From the line containing "- Xanthomonas campestris pv. campestris: gumI" through the final line of the records, reproduce every line exactly.

** Data for processing follows **

Reaction catalysed:
- beta-D-GlcA-(1->2)-alpha-D-Man-(1->3)-beta-D-Glc-(1->4)-alpha-D-Glc-di-trans,octa-cis-undecaprenyl diphosphate + GDP-alpha-D-mannose = beta-D-Man-(1->4)-beta-D-GlcA-(1->2)-alpha-D-Man-(1->3)-beta-D-Glc-(1->4)-alpha-D-Glc-di-trans,octa-cis-undecaprenyl diphosphate + GDP + H(+)
Rhea reactions: beta-D-GlcA-(1->2)-alpha-D-Man-(1->3)-beta-D-Glc-(1->4)-alpha-D-Glc-di-trans,octa-cis-undecaprenyl diphosphate + GDP-alpha-D-mannose = beta-D-Man-(1->4)-beta-D-GlcA-(1->2)-alpha-D-Man-(1->3)-beta-D-Glc-(1->4)-alpha-D-Glc-di-trans,octa-cis-undecaprenyl diphosphate + GDP + H(+) (RHEA:28306)
Pathways recorded on its proteins:
- Glycan biosynthesis; xanthan biosynthesis (2)

Swiss-Prot proteins (2 in 2 organisms):
- Xanthomonas campestris pv. campestris: gumI (Q56775)
- Xanthomonas campestris pv. campestris (strain ATCC 33913 / DSM 3586 / NCPPB 528 / LMG 568 / P 25): gumI (Q8P804)

This is EC 2.4.1.251, GlcA-beta-(1->2)-D-Man-alpha-(1->3)-D-Glc-beta-(1->4)-D-Glc-alpha-1-diphospho-ditrans,octacis-undecaprenol 4-beta-mannosyltransferase.
Class: Transferases (EC 2.-.-.-) > Glycosyltransferases (EC 2.4.-.-) > Hexosyltransferases (EC 2.4.1.-)
Comments:
- The enzyme is involved in the biosynthesis of the exopolysaccharide xanthan.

** End of Data for processing **

▶ **Result of the exercise**:
- Xanthomonas campestris pv. campestris: gumI (Q56775)
- Xanthomonas campestris pv. campestris (strain ATCC 33913 / DSM 3586 / NCPPB 528 / LMG 568 / P 25): gumI (Q8P804)

This is EC 2.4.1.251, GlcA-beta-(1->2)-D-Man-alpha-(1->3)-D-Glc-beta-(1->4)-D-Glc-alpha-1-diphospho-ditrans,octacis-undecaprenol 4-beta-mannosyltransferase.
Class: Transferases (EC 2.-.-.-) > Glycosyltransferases (EC 2.4.-.-) > Hexosyltransferases (EC 2.4.1.-)
Comments:
- The enzyme is involved in the biosynthesis of the exopolysaccharide xanthan.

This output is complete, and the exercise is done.